For many companies, we won’t have enough meaningful historical data to make a good inference about whether sales will tend to keep trending in the same direction, or whether they’re more likely to bounce back in the opposite direction. It is therefore important to supplement or replace any statistical analysis with the insight that we can get some rules of thumb that help us determine whether a sales surprise is indicative of a change in trend or just noise. Some of the rules of thumb I find useful are:

  • Sales surprises are more likely to be noise for companies with lumpy sales (e.g. construction companies, to use an extreme example).
  • Sales surprises are most likely to represent change in trends for companies that get most of their revenue from subscriptions or other regularly recurring revenue from the same customers. If a company gains a new subscriber half-way through the quarter, then they’ll get one and a half months of revenue from the subscriber in that quarter, followed by 3 months of revenue in the next quarter, thereby continuing the upward trend in revenues.
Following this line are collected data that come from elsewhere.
Organism: Gallus gallus
Source: Gene Ontology annotations
Aspect: biological process
Evidence codes: IBA biological aspect of ancestor; IDA direct assay; IEA electronic annotation; IMP mutant phenotype; ISS sequence or structural similarity; NAS non-traceable author statement

Genes annotated directly (12):
- FGF2 (fibroblast growth factor 2): involved in, IMP (part of embryonic limb morphogenesis) PMID:3186711; NAS (occurs in immature eye) PMID:8789806
- ACVR2B (activin A receptor type 2B): involved in, IMP (acts on population of auditory epithelial supporting cell) PMID:20071511; IEA
- ACVR2A (activin A receptor type 2A): involved in, IMP (acts on population of auditory epithelial supporting cell) PMID:20071511; IEA
- IGF1 (insulin like growth factor 1): involved in, IDA (occurs in ear vesicle) PMID:9714146; IBA; IEA
- INS (insulin): involved in, IDA (occurs in ear vesicle) PMID:9714146
- USP28 (ubiquitin specific peptidase 28): involved in, ISS
- NELL2 (neural EGFL like 2): involved in, IDA (acts on population of neuron) PMID:15183717
- USP13 (ubiquitin specific peptidase 13): involved in, ISS; IEA
- WNT2B (Wnt family member 2B): involved in, IDA (occurs in neuron) PMID:12490564; IMP (occurs in retinal progenitor cell) PMID:15901663
- ACE (angiotensin I converting enzyme): involved in, IMP PMID:15367438
- FN1 (fibronectin 1): involved in, IDA (occurs in fibroblast) PMID:6178746
- EXFABP (extracellular fatty acid-binding protein): involved in, IMP (acts on population of chondrocyte) PMID:12891703

Genes annotated directly: involved in, IEA (37):
ALKBH3, ATAD5, BAP1, BOP1, BRAT1, CDK5RAP3, CHRD, CNTNAP2, CSF1R, DDX41, DLX5, ERBB2, FAM83A, FBXW8, GLUL, IGFBP5, IL6ST, KANK1, LARP1, LIFR, LOC107055388, MELK, NAA60, NOG, OGFOD1,
OTUD6A, PDK1, POC1B, ROR1, SACK1B, SCRIB, SDCBP2, SLC20A1, TBCK, THPO, TYK2, USPL1

Further genes annotated to more specific terms (104):
A0A8V0XY91, A0A8V0YFC0, ABCB1LA, AKNA, ARHGEF2, ATF2, ATOH8, BGLAP, BLOC1S2, BMP10, BMP2, BMP4, BMP7, BMPR2, C6orf89, CCN3, CD34, CD40LG, CEBPB, CER1, CFAP100, CLU, CTPS1, DCT, DDR2,
DISC1, DIXDC1, DLG1, DOCK7, DSG2, EMP2, EPHB1, EREG, ERN1, FAP, FERMT1, FGF10, FGF4, FIGNL1, GPC3, HEATR1, HOOK3, HSPD1, IHH, IL6, ITGB1BP1, KCNA1, KIF14, LMBR1L, LOC419080,
LOXL2, MEGF10, MIOS, MSN, MSTN, MSX1, MUSTN1, NAA35, NDUFS2, NF2, NFIB, NFKBIZ, NOTCH1, NOX5, NPPC, NPR2, NR4A3, NRBP1, OSR1, PCM1, PDGFRB, PLXNB2, PRKX, PROK2, PTPRC,
RAB10, RACGAP1, RASGRP1, RHBDF2, RNASE6, RNF43, SCRG1, SDC3, SERPINB1, SFRP2, SHH, SIX3, SLC26A2, SOX11, SOX5, STC1, TBX2, TBX20, TEK, TGFA, TGFB2, TRIM3, TRIM71, TRNP1, TWIST1,
WNT2, WNT7B, YAP1, YTHDF2

GO term: cell population proliferation
The multiplication or reproduction of cells, resulting in the expansion of a cell population.
Identifier: GO:0008283
Parent terms: is a cellular process
Child terms with annotated genes: growth plate cartilage chondrocyte proliferation (4); mesenchymal cell proliferation (8); glial cell proliferation (5); muscle cell proliferation (8); osteoblast proliferation (1); common myeloid progenitor cell proliferation (2); chondrocyte proliferation (7); fibroblast proliferation (1); epithelial cell proliferation (29); myoblast proliferation (2); neural precursor cell proliferation (27); leukocyte proliferation (12); hair follicle cell proliferation (1); stem cell proliferation (11); cell proliferation involved in kidney development (6); cell proliferation involved in heart valve development (2)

  • Sales increases due to market share gains often persist in the same direction for much longer than changes due to the economic cycle. For example, consider the fashion industry, where aggregate sales can rise and fall from one year to the next, but individual retailers can steadily gain (or lose) market share over the course of a decade.
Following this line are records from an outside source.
# ZNF142 (zinc finger protein 142)

Organism: Homo sapiens
Source: DoRothEA, low-confidence levels D and E
Confidence scale: A (highest, curated) to E (lowest, predicted from motifs or co-expression)

Confidence E, positive mode of regulation (533):
ZBTB40, C19orf44, FKBP15, DPP9, LAS1L, LRRC47, GOLGA2, PRR12, ZNF70, DNAJC11, NEURL4, GBA2, AGO1, SON, NUP214, IP6K1, IGHMBP2, SNAP47, TCF3, PI4KA, FRS3, ZMIZ2, GPC1, CDAN1, DHX16,
PYGO2, COQ8B, PPP5C, RNF121, PIAS3, TCOF1, FBXL18, ZC3H4, LIG3, DHX37, ZNF740, SLC7A6OS, CEP250, RNF34, HCFC1, ZNF337, RTL6, GTF3C1, DCTN5, FAM193A, ZNF623, ZNF517, UBR4, RTEL1, INPPL1,
ATXN7L3, BLTP2, VMAC, UBN1, CHD8, HTT, VPS39, ZNF384, EP300, KMT2A, ZC3H18, FTSJ3, POLR1A, MYO19, ARIH2, ZNF865, TJAP1, KLHL36, PRPF6, ZNF687, PNKP, PKD1, FBH1, NCDN, TRRAP,
NUDCD3, ZZEF1, SIPA1L3, CC2D1B, AAR2, GLYR1, MBTPS1, COG8, SYMPK, SPDYE3, FOXK1, RTEL1-TNFRSF6B, TARS2, DNPEP, ZNF324, NBPF9, ZNF592, AMER1, SUPT16H, URGCP, EXOC3, WDR24, PATZ1, PAXIP1, C2CD3,
ARID1A, ANKRD52, PRR14L, AP3D1, UBE3B, ASB6, NOP9, NFRKB, CACTIN, ZSWIM8, IGSF9B, DCAF7, TUBGCP3, BTBD9, KMT2D, POLR3H, ZNF407, RNF31, DIDO1, HIF1AN, XPO6, ZNF696, RANBP3, TSSK4, CEP295,
ARMH3, CLEC16A, SPOUT1, ZNF646, ZNF346, GTF3C2, ARHGEF11, MTG2, DGCR8, HEATR6, TMUB2, DHX33, DENND4B, VAC14, PPP2R5D, WWP2, TSC2, PPP6R2, ZSCAN29, SETD1A, PLEC, RNF213, ZNF362, ZNF746, DCTN1,
WRAP73, HARS2, SMPD4, PDCD11, RNF220, RUSF1, RBM19, SUPT5H, MROH1, CDC42BPB, UBA1, PRRC2A, CLBA1, SFSWAP, FCSK, DHX38, TOP3A, PCSK7, EXTL3, NISCH, RANBP10, SLC39A13, NOC2L, ZNF707, TTC31,
STAT2, DRG2, HERC1, DLG5, ZC3H7B, SH2B1, AKAP8, SMCR8, TECPR2, MAU2, HECTD3, SEC16A, PIGO, RMND5B, SCAP, GTPBP3, CREBBP, AARS2, MED15, SMYD5, PCNX3, OTUD5, TAF6, MGRN1, KDM4A,
ZNF786, MAPKBP1, PHAF1, CMTR1, PRPF40B, ATP9B, MMS19, HEATR1, EP400, PROSER3, POM121, MED22, GPATCH8, UBE2O, ALG12, FOXJ2, MADD, SETDB1, EIF4ENIF1, ZNF74, CEP89, NDOR1, DROSHA, POMGNT1, ASB16,
SOCS7, SLC12A4, JRK, PLOD3, SHPRH, ARSG, RXRB, DSTYK, TEP1, USP20, ZDHHC8, AGBL5, ZER1, DEF8, NFX1, ACAD10, TOM1L2, ZXDC, USP19, PBX2, BSN, NRF1, NELFB, FUS, IDH3B,
VIPAS39, NME6, SUGP1, TRAPPC12, ESS2, DPF2, CCDC142, NOL9, RUBCN, MBD6, INTS1, GPN2, EXOC7, ASB1, SNRNP200, DGCR2, PHRF1, HECTD4, USP22, PYCR2, ERCC2, METTL16, FAN1, PRPF8, POLR3A,
TFIP11, DYNC1H1, TANGO2, TNRC18, TUBGCP2, CUL7, CCDC93, ZBTB45, MUS81, MAP4K2, NDST2, RIC8A, MGA, CABIN1, ARHGEF18, CAD, MAML1, PCNT, ZNF778, C2orf68, PTPN23, NEU3, NFATC2IP, BRD3, CCDC97,
ADD1, BRD1, ATG9A, RNF123, KATNIP, EIF2B5, SPTAN1, BRPF3, FBRS, PPP6R1, EHMT1, FAAP100, WDTC1, CRTC1, UBAP2, ZNF764, XPO4, ZFP41, MARK2, IPO13, FBXW8, MAVS, BRPF1, SF1, STRIP1,
QRICH1, ZNF530, MORC2, VPS33A, SETD1B, SCAF1, SBF1, TIRAP, LZTR1, PDPK1, ZNF500, TTLL11, PTPN18, DHX35, TYK2, ZBTB49, NCOA6, PIGS, KMT2B, DNAAF5, MVB12B, LETM1, KLC2, POM121C, ICE1,
SPG7, HNRNPUL2, CTC1, VPS33B, BAZ2A, CLK2, ANKFY1, ZNF629, WIZ, VPS11, NSUN2, MTHFSD, PACS2, RFX5, TBC1D9B, SUPT6H, CAMSAP1, SUPT20H, NMT1, DMWD, ZNF71, SPEN, TTI1, RNF40, SMG6,
TAF6L, TAB1, IKZF4, LRRC14, GON4L, MEAK7, MDC1, MTCL2, TPCN2, TRIM65, ZNF3, SLX4, WDR90, ZNF48, KRABD3, NUP62, MCM3AP, RGP1, BCL9, PRDM2, ZSWIM9, COG1, EIF2B1, INTS15, RAVER1,
ATG16L1, SLC41A3, BIRC6, MAP3K3, ZNF213, DHX8, BAG6, LARP1, ANKMY1, MBD1, IPO9, RPRD2, PRDM11, SLC38A7, SRCAP, PIEZO1, ATP13A2, ANKRD11, MLLT10, ERCC3, BORCS8, E4F1, ZFYVE26, URB1, HERC2,
KDM3B, HUWE1, KCTD7, ZC3H10, BAZ1B, MEGF8, TGFBRAP1, PORCN, ABCC10, CDK13, ZNF282, EPRS1, CCAR2, SETD6, CPSF7, PRRC2B, BAHD1, TBC1D13, EDC4, VPS52, CHERP, SZT2, SARM1, NSD1, DHX30,
POFUT1, TAF4, TRIM39, GCN1, RAB11FIP3, CAMTA2, L3MBTL2, FXR2, SART3, ZNF382, TECPR1, RPTOR, POLG, GIGYF1, KLHL38, CIC, COMMD5, DEPDC5, PHF12, ZNF512B, CHD4, IQCE, ZNF526, RRP8, ZSCAN25,
FHIP1B, SMARCD1, MED24, ZNF641, NUMA1, CHFR, TXNRD2, CAPN10, TMEM94, BRD9, TXLNA, SLC12A9, ZNF335, TRIM62, CDK5RAP2, ELAC2, UPF1, ARFGAP2, MTOR, EIF2B4, ARAF, POLE, TAOK2, POMT2, ZNF324B,
ZNF710, PFAS, CUL9, SAP130, CEP104, SEC24C, WDR81, PIGG, PHF2, RALGAPB, SMARCC2, E2F4, GBF1, EWSR1, TRMT44, PGS1, LIMD1, GORASP1, RPAP1, MICAL3, ABCF3, INO80, SNAPC4, MCRS1, YLPM1,
LLGL1, NSUN5, TNPO2, ZNF319, GIT2, ZNF174, PIP5K1C, NR2C2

  • Sales have a greater tendency to trend for rapidly growing businesses than for businesses that are growing more in line with GDP. For example, with the cloud services businesses of Amazon’s AWS and Microsoft’s Azure, there is a strong tendency for growth in one quarter to be followed by similar growth in the following quarter.
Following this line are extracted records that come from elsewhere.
LEF1 LEF1-AS1 RPL34 SEC24B SEC24B-AS1 ENSG00000288913 ENSG00000249519 ENSG00000288685 FAM241A AP1AR ENSG00000260526 TIFA NEUROG2 NEUROG2-AS1 ZGRF1 LARP7 AC106864.1 ARSJ RN7SL808P NDST3 PRSS12 SEC24D SYNPO2 MYOZ2 ARLN
PDE5A MAD2L1 CCNA2 BLTP1 SPRY1 PPIAP76 ANKRD50 ENSG00000289869 AC093591.2 PLK4 LARP1B PGRMC2 LOC101927259 EEF1GP8 ENSG00000251440 LINC00499 NOCT RNU6-531P ELF2 ENSG00000288785 ENSG00000290022 NDUFB4P9 ELMOD2 TBC1D9 ENSG00000273472
INPP4B USP38 USP38-DT C4orf51 ENSG00000279845 AC097372.1 TTC29 EDNRA DCLK2 SH3D19 FHIP1A-DT AC107074.1 TIGD4 ARFIP1 TMEM131L TLR2 GUCY1A1 GUCY1B1 AC096736.1 ENSG00000280284 ENSG00000250622 GASK1B-AS1 NUDT19P5 LOC101928007 AIDAP2
ETFDH FNIP2 TMA16 MARCHF1 LOC391711 TRIM75 KLHL2 MSMO1 TLL1 PALLD AC080188.1 ENSG00000279384 NEK1 ENSG00000229204 ENSG00000198948 GALNT7-DT HMGB2 SAP30 SAP30-DT HAND2 HAND2-AS1 ENSG00000289179 FBXO8 WDR17 AC108169.1
MIR1305 WWC2 WWC2-AS2 CDKN2AIP ING2 ING2-DT AC074194.1 AC107222.2 ENPP6 ENSG00000249096 IRF2 IRF2-DT AC099343.4 CASP3 ACSL1 ENSG00000286256 LINC01093 SLC25A4 CFAP97 LRP2BP ANKRD37 UFSP2 CFAP96 SORBS2-AS1 TLR3
LRRC14B ENSG00000248925 PDCD6 PDCD6-AHRR AHRR SLC9A3-OT1 ENSG00000225138 ENSG00000248949 MIR6075 ENSG00000271119 ENSG00000291055 NDUFS6 MRPL36 IRX1 LINC02199 CMBL ROPN1L ENSG00000250600 LINC01513 ENSG00000279450 DNAH5-AS1 TRIO LOC107986376 MARK2P5 RETREG1
RETREG1-AS1 AC022113.1 ENSG00000243538 RNA5SP180 BASP1 BASP1-AS1 C5orf22 DROSHA PDZD2 TARS1 ENSG00000249572 ENSG00000250914 SLC45A2 ENSG00000271874 RAI14 AC025754.1 TTC23L TTC23L-AS1 DNAJC21 AGXT2 SPEF2 SKP2 LMBRD2 NADK2 RANBP3L
AC114277.1 NIPBL NIPBL-DT ENSG00000250455 GDNF ENSG00000248587 EGFLAM-AS4 EGFLAM EGFLAM-AS5 RICTOR ENSG00000289196 FYB1 DAB2 ENSG00000289699 LINC02104 TTC33 SNORD72 CARD6 OXCT1 ENSG00000248668 RIMOC1 ENSG00000249266 ANXA2R-AS1 NIM1K ENSG00000249779
HMGCS1 ENSG00000188850 CCL28 PAIP1 MRPS30 MRPS30-DT EMB PARP8 ENSG00000289056 AC008808.1 LINC02106 B3GNTL1P1 ITGA2 ITGA2-AS1 ENSG00000285831 NDUFS4 ARL15 ENSG00000288957 SNX18 ENSG00000280159 LOC124900976 ESM1 CDC20B MIR449C LOC100419851
MIR5687 PLPP1 ANKRD55-AS1 IL6ST IL6ST-DT MAP3K1 ENSG00000250961 LOC101928505 PLK2 PDE4D-AS1 DEPDC1B ENSG00000287434 SMIM15 ENSG00000251279 LOC105378998 SREK1IP1 CWC27 NLN SGTB ENSG00000269961 ERBIN SREK1 ENSG00000248846 PIK3R1 AC093523.1
CCNB1 AC010273.2 GTF2H2C MRPS27 ENSG00000244061 AC063979.2 FCHO2 ENSG00000272081 ENSG00000249743 FOXD1 ENSG00000255883 ARHGEF28 ENSG00000249293 ENSG00000250071 FAM169A ENSG00000271714 ENSG00000289535 HMGCR AC008897.2 ENSG00000242198 POC5 ENSG00000251078 F2RL1 ENSG00000289924 AGGF1
ENSG00000285000 ZBED3 ZBED3-AS1 PDE8B TBCA AC108482.1 ENSG00000249372 ENSG00000254170 DMGDH BHMT2 JMY MSH3 DHFR ENSG00000251001 ZCCHC9 CKMT2-AS1 ACOT12 AC104118.1 VCAN-AS1 EDIL3 EDIL3-DT ENSG00000289462 MEF2C-AS1 POLR3G MBLAC2
LYSMD3 AC093298.2 ENSG00000278905 FAM81B ARSK SKIC3 GPR150 RFESD GLRX ELL2 AC104123.1 MIR583HG ENSG00000289337 CAST LNPEP AC009126.1 MRPS35P2 ENSG00000251553 RGMB-AS1 LOC105379100 SLCO4C1 EFNA5 ENSG00000272523 ENSG00000289260 PJA2
MAN2A1 TSLP STARD4 STARD4-AS1 NREP APC ZRSR2P1 REEP5 TRIM36 FEM1C TICAM2 ENSG00000249249 ATG12 AP3S1 ARL14EPL COMMD10 ENSG00000271918 AC018752.1 SEMA6A HSD17B4 TUBAP15 LOX SNX2 PPIC ENSG00000249996
CEP120 AC016556.1 ENSG00000248752 GRAMD2B LMNB1 AC011416.3 ENSG00000249577 SLC12A2-DT FBN2 ADAMTS19 ENSG00000249421 CHSY3 HINT1 CDC42SE2 FNIP1 ENSG00000273217 ENSG00000279584 ACSL6-AS1 MIR6830 MIR3936 SLC22A5 MIR3936HG ENSG00000197536 ENSG00000283782 IRF1
RAD50 SHROOM1 HSPA4 ENSG00000279691 AC113410.4 LOC105379178 ENSG00000250244 WSPAR ENSG00000271128 PPP2CA MIR3661 ENSG00000270177 ENSG00000272772 CDKL3 UBE2B ENSG00000273345 AC005355.1 JADE2 SEC24A SAR1B DDX46 TXNDC15 LINC02900 MACROH2A1 AC026691.1
LOC107986453 ENSG00000277859 KLHL3 FAM13B ENSG00000246323 CDC25C ENSG00000120709 KDM3B REEP2 EGR1 ENSG00000289267 ETF1 ENSG00000289155 CTNNA1 CTNNA1-AS1 ENSG00000280987 SNHG4 RNU5B-4P ECSCR ENSG00000279686 STING1 AC008667.1 NRG2 CYSTM1 HBEGF
EIF4EBP3 SRA1 APBB3 SLC35A4 MIR6831 RPL36P11 CD14 TMCO6 PCDHAC1 PCDHB2 PCDHB1-AS1 PCDHGC3 DIAPH1-AS1 PCDH1 DELE1 GNPDA1 ENSG00000274721 ENSG00000277968 LINC01844 ARHGAP26-AS1 ENSG00000285366 ENSG00000249881 ENSG00000285605 PRELID2 PPP2R2B
DPYSL3 AC116312.1 ABLIM3 PCYOX1L ENSG00000253618 ENSG00000253865 IL17B CSNK1A1 LOC124901221 CSF1R PDGFRB SYNPO MYOZ3 SMIM3 PDGFRL2P SLC36A1 AC091962.1 MFAP3 FAM114A2 CNOT8 CYFIP2 ENSG00000253653 AC008676.1 NIPAL4 ENSG00000285868
THG1L AC091979.2 EBF1 UBLCP1 ENSG00000288764 IL12B AC008703.1 ENSG00000249738 ADRA1B ENSG00000248626 PTTG1 HMMR NUDCD2 TENM2 ENSG00000279739 ENSG00000253978 RARS1 RANBP17 SMIM23 FBXW11 ENSG00000288799 NEURL1B DUSP1 ENSG00000289170 AC008632.1
AC008663.3 LINC01411 HRH2 CPLX2 SIMC1 RNF44 GPRIN1 UNC5A ZNF346 FGFR4 MXD3 RGS14 PFN3 GRK6 PRR7 ENSG00000279821 FAM193B TMED9 B4GALT7 PROP1 RMND5B PHYKPL CLK4 ZNF354A AACSP1
ZNF354B ZNF879 ZNF354C LOC107986494 RUFY1 HNRNPH1 CANX HMGB3P22 MAML1 MRNIP MRNIP-DT RASGEF1C ENSG00000280161 LINC00847 HEIH ZFP62 BTNL9 LINC01962 ENSG00000250222 AC008443.9 SNORD95 SNORD96A IRF4 AL512308.1 AL392183.1
FOXF2 ENSG00000280423 ENSG00000232999 SERPINB6 LINC01011 ENSG00000232654 SERPINB8P1 RIPK1 ENSG00000272277 BPHL TUBB2B ENSG00000288840 AL445309.1 SLC22A23 ENSG00000270504 FAM50B AL138831.2 ENSG00000288904 ECI2 ECI2-DT AL136309.4 ENSG00000216307 ENSG00000237716 DDERMMAL ENSG00000260239
KU-MEL-3 PPP1R3G FARS2-AS1 NRN1 AL031123.2 AL139095.5 ENSG00000217746 BLOC1S5 BLOC1S5-TXNDC5 EEF1E1 LOC105374910 ENSG00000265818 MIR5689HG AL358777.1 TMEM14B TMEM14B-DT ENSG00000272162 ELOVL2 AL022098.1 TMEM170B AL022724.2 HIVEP1 PHACTR1 ENSG00000145979 ENSG00000289257
NOL7 ENSG00000261071 RANBP9 RNF182 JARID2 JARID2-AS1 DTNBP1 MYLIP FAM8A1 ENSG00000286885 TPMT RNF144B ID4 ENSG00000289981 SOX4 AL512380.2 DCDC2 KAAG1 ENSG00000288851 GMNN AL160400.1 AL133268.2 CARMIL1 AL022170.1 H2AC1
H2BC1 LINC02980 ENSG00000234816 H2BC3 H3C3 HFE H1-4 H4C4 ENSG00000216331 H3C6 H2AC9P H1-3 H3C8 H4C8 BTN2A2 ABT1 ENSG00000243307 H2AC11 ENSG00000290009 POM121L2 ENSG00000237154 ENSG00000218347 H1-5 H3C11 H4C13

  • Company management will often call out one-off factors that they believe have affected the results, and it is important to consider these factors. However, this should not be done blindly, as company management are far more likely to look for excuses when they deliver poor results than to highlight any tailwinds that helped them deliver better-than-expected results.

Separating the trend from the noise in company results involves both art and science. It is important to think carefully about what the results are really telling you and avoid jumping to conclusions too early. 

Nicholas Bagnall is Chief Investment Officer of Te Ahumairangi Investment Management

Disclaimer: This article is for informational purposes only and is not, nor should be construed as, investment advice for any person. The writer is a director and shareholder of Te Ahumairangi Investment Management Limited, and an investor in the Te Ahumairangi Global Equity Fund. Te Ahumairangi manages client portfolios (including the Te Ahumairangi Global Equity Fund) that invest in global equity markets. These portfolios hold shares in Walmart, which is discussed in this article.